En Allemagne, après les agressions racistes, la solidarité

Actualité

Le premier vendredi de septembre, à la fermeture des bureaux berlinois d’enregistrement des demandes d’asile, des dizaines de réfugiés attendent devant l’entrée les bus qui doivent les amener dans des centres d’hébergement d’urgence. Des familles, des hommes seuls, des adolescents aussi. « Ce soir, nous espérons que tout le monde aura une place d’hébergement. Ce n’est pas tous les jours comme ça », explique un jeune bénévole d’une association de quartier.

Depuis le mois d’août l’administration berlinoise est débordée par les nouvelles arrivées de réfugiés. Ceux-ci doivent parfois faire la queue devant le bâtiment pendant des journées entières pour enregistrer leur demande et bénéficier ainsi d’une première prise en charge.

C’est une initiative citoyenne de quartier et des associations sociales qui organisent la distribution de nourriture et de vêtements aux nouveaux arrivants. D’autres initiatives similaires se sont crées dans tous les quartiers de la ville où des réfugiés sont hébergés, et partout à travers l’Allemagne.

Un large mouvement de solidarité citoyenne a ainsi pris le relais des autorités pour accueillir une partie des centaines de milliers d’exilés venus chercher refuge en Allemagne cette année. C’est un effort qui continue même avec le renforcement récent des frontières.

Le pays a enregistré plus de 210.000 demandes d’asile entre janvier et juillet. C’est déjà plus que pour toute l’année 2014 et quatre fois plus qu’en 2011. Plus de 20 % des demandes concernent des citoyens syriens, 10 % des Irakiens ou des Afghans.

La proportion de Syriens était encore plus importante en juillet, mois pendant lequel plus de 80.000 réfugiés sont arrivés en Allemagne, sans qu’ils aient encore tous pu déposer une demande d’asile.

Rien que pour l’année 2015, le gouvernement allemand s’attend à recevoir 800.000, voire un million, de demandes d’asile, quatre fois plus que l’an dernier.

Partout dans le pays, des hébergements sont ouverts en urgence pour accueillir les nouveaux arrivants.

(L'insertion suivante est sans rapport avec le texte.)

- VDR (vitamin D receptor): PMID 21342487, 20587525, 23620751, 20089040, 24736069, 22940288
- DAPK1 (death associated protein kinase 1): PMID 24989283, 22429346, 22429346, 24559316, 24495951, 21078381
- JAG1 (jagged canonical Notch ligand 1): PMID 22710922, 22906743, 21468541, 22207556, 23201008, 20927589
- OPTN (optineurin): PMID 24268632, 20510874, 22970168, 23051921, 23051921
- TRAPPC9 (trafficking protein particle complex subunit 9): PMID 19812376, 21536504, 24941254, 21779481, 24061410, 24316013
- DHRS9 (dehydrogenase/reductase 9): PMID 23992014, 20113832, 20113832, 24300456, 21577204, 23593653
- EPHB2 (EPH receptor B2): PMID 22841775, 20508797, 23264205, 24945829, 24198121, 22419550
- HSD17B1 (hydroxysteroid 17-beta dehydrogenase 1): PMID 21122138, 20593500, 22626806, 21219128, 23067401, 22907585
- DCK (deoxycytidine kinase): PMID 20510451, 20005183, 21465168, 21127859, 21858090, 24423613
- SLC22A3 (solute carrier family 22 member 3): PMID 24851174, 20497257, 22486352, 21486115, 24753644, 23741634
- PCNA (proliferating cell nuclear antigen): PMID 20210581, 22321754, 22230298, 21537485, 22950635, 23423710
- OTUD4 (OTU deubiquitinase 4): PMID 21274384, 21078381, 22095135, 22733721, 22733721, 20546602
- DAND5 (DAN domain BMP antagonist family member 5): PMID 23926181, 24018208, 24018208, 22821729, 21694727, 22566605
- MMP9 (matrix metallopeptidase 9): PMID 23510467, 22683940, 23709006, 22704346, 23549872, 23856509
- SOX2 (SRY-box transcription factor 2): PMID 21486115, 22880087, 23370212, 19263240, 22379135, 23364479
- DNMT1 (DNA methyltransferase 1): PMID 20348135, 20974210, 24875904, 21486115, 20682643, 22664909
- SOCS3 (suppressor of cytokine signaling 3): PMID 23302305, 23831618, 23432547, 21934357, 22739025
- KIT (KIT proto-oncogene, receptor tyrosine kinase): PMID 22451181, 23798029, 23493348, 21577204, 22438247, 20878131
- HBB (hemoglobin subunit beta): PMID 22632108, 23071272, 23260600, 22517012, 21700776, 24639139
- VIM (vimentin): PMID 22005459, 24099668, 20150368, 19843643, 20975101, 20878131
- BCL2L1 (BCL2 like 1): PMID 23432547, 22216282, 23856509, 21347233, 24665856
- DNMT3A (DNA methyltransferase 3 alpha): PMID 23408834, 21353307, 22355002, 24252647, 20547484, 23178755
- ABCA1 (ATP binding cassette subfamily A member 1): PMID 21697397, 24301926, 23402999, 23264205, 22549947, 20124482
- AKR1B1 (aldo-keto reductase family 1 member B): PMID 21500190, 23012352, 24173286, 21479368, 22139053, 22347519
- DSC2 (desmocollin 2): PMID 21559267, 21364582, 21364582, 24061410, 22941060, 22941060
- CDH2 (cadherin 2): PMID 21055032, 21373750, 24973953, 23376068, 22359217, 21368160
- MAGEA3 (MAGE family member A3): PMID 21626030, 23266925, 21829702, 24584817, 20381863
- EZH2 (enhancer of zeste 2 polycomb repressive complex 2 subunit): PMID 24018208, 23677067, 20502711, 21125401, 23095110, 23404119
- THOC1 (THO complex subunit 1): PMID 24632672, 22001963, 22064654, 22952718, 22952718
- ASRGL1 (asparaginase and isoaspartyl peptidase 1): PMID 24018208, 20596604, 20543860, 24441913, 23517143, 24157876
- MAPK3 (mitogen-activated protein kinase 3): PMID 23637748, 23302305, 23402999, 24945829, 24198121, 24377515
- ITGA3 (integrin subunit alpha 3): PMID 22915211, 20208569, 21638518, 23093371, 22363119, 22363119
- BBC3 (BCL2 binding component 3): PMID 21909380, 21654193, 23085751, 20357812, 19732952
- IDH2 (isocitrate dehydrogenase (NADP(+)) 2): PMID 24936872, 24936872, 24077826, 24077826, 24077826, 24688109
- CDK6 (cyclin dependent kinase 6): PMID 21544199, 23333942, 23333942, 23493348, 21909380, 19843643
- TENM1 (teneurin transmembrane protein 1): PMID 24002585, 23192643, 24006224, 21639937, 20639048, 23010743
- APP (amyloid beta precursor protein): PMID 22001921, 22001921, 22166205, 22166205, 21559427, 24964199
- VEGFA (vascular endothelial growth factor A): PMID 23333942, 23900443, 22395469, 23856509, 21755341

Pour répondre aux besoins en structures d’accueil, le gouvernement allemand a décidé début septembre de dégager six milliards d’euros supplémentaires dans son budget 2016 pour la prise en charge des demandeurs d’asile.

L’élan de solidarité dont font preuve les Allemands contraste avec la vague d’agressions racistes contre des foyers de demandeurs d’asile qui a ébranlé l’Allemagne au cours des derniers mois. Le 15 juillet, un futur centre d’hébergement en cours d’aménagement était incendié en Bavière.

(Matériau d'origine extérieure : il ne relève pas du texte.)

myeloid dendritic cell activation
Homo sapiens, Harmonizome dataset GO Biological Process Annotations 2025

The change in morphology and behavior of a dendritic cell resulting from exposure to a cytokine, chemokine, cellular ligand, or soluble factor. (Gene Ontology, GO_0001773)

Link: http://amigo.geneontology.org/amigo/term/GO:0001773
Set type: biological process
Association: gene-biological process associations from curated gene annotations
Measurement: association by literature curation

Genes (14):
- BATF (basic leucine zipper ATF-like transcription factor)
- BATF2 (basic leucine zipper ATF-like transcription factor 2)
- BATF3 (basic leucine zipper ATF-like transcription factor 3)
- CAMK4 (calcium/calmodulin dependent protein kinase IV)
- CSF2 (colony stimulating factor 2)
- DCSTAMP (dendrocyte expressed seven transmembrane protein)
- DHRS2 (dehydrogenase/reductase 2)
- DOCK2 (dedicator of cytokinesis 2)
- HMGB1 (high mobility group box 1)
- IL4 (interleukin 4)
- PYCARD (PYD and CARD domain containing)
- SLAMF1 (signaling lymphocytic activation molecule family member 1)
- TGFBR2 (transforming growth factor beta receptor 2)
- UBD (ubiquitin like modifier D)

Quelques jours plus tard, la même chose arrivait en Bade-Wurtemberg, dans le sud-ouest du pays. Fin juin, c’était à Lübeck, dans le nord, puis en Saxe.

En Saxe toujours, à Heidenau, des émeutes d’extrême droite ont éclaté mi-août, là aussi en réaction à l’aménagement d’un foyer d’hébergement pour réfugiés.

Les organisations antiracistes Amadeu-Antonio-Stiftung et Pro-Asyl ont recensé 98 attaques contre des centres d’hébergement de réfugiés depuis début 2015, dont 11 incendies. L’année dernière, il y avait déjà eu près de 250 attaques violentes commises contre les lieux d’hébergement de demandeurs d’asile, dont 36 incendies et 81 agressions contre des personnes.

« Les cas de violences enregistrés contre les hébergements de réfugiés ont fortement augmenté cette année », signale Anetta Kahane, fondatrice et présidente de la fondation Amadeu-Antonio-Stiftung.

« Les manifestations anti-islam de Pegida de l’automne dernier ont fait tomber les inhibitions », déplore l’activiste. Le pays avait déjà connu une vague de violence raciste au début des années 1990, principalement en ex-Allemagne de l’Est. « Mais en comparaison à la situation à l’époque, la réaction de solidarité de la population envers les réfugiés est aujourd’hui vraiment exceptionnelle. »

Ce mouvement de solidarité des citoyens sera-t-il suivie par la politique ? Après avoir laissé entrer des dizaines de milliers de réfugiés coincés en Hongrie début septembre, le gouvernement allemand a décidé à son tour de réintroduire les contrôles aux frontières pour maitriser le flux des candidats à l’asile. Malgré cela, ceux qui arrivent restent toutefois accueillis dans des centres d’hébergements à travers le pays.

Cet article a été traduit de l'anglais.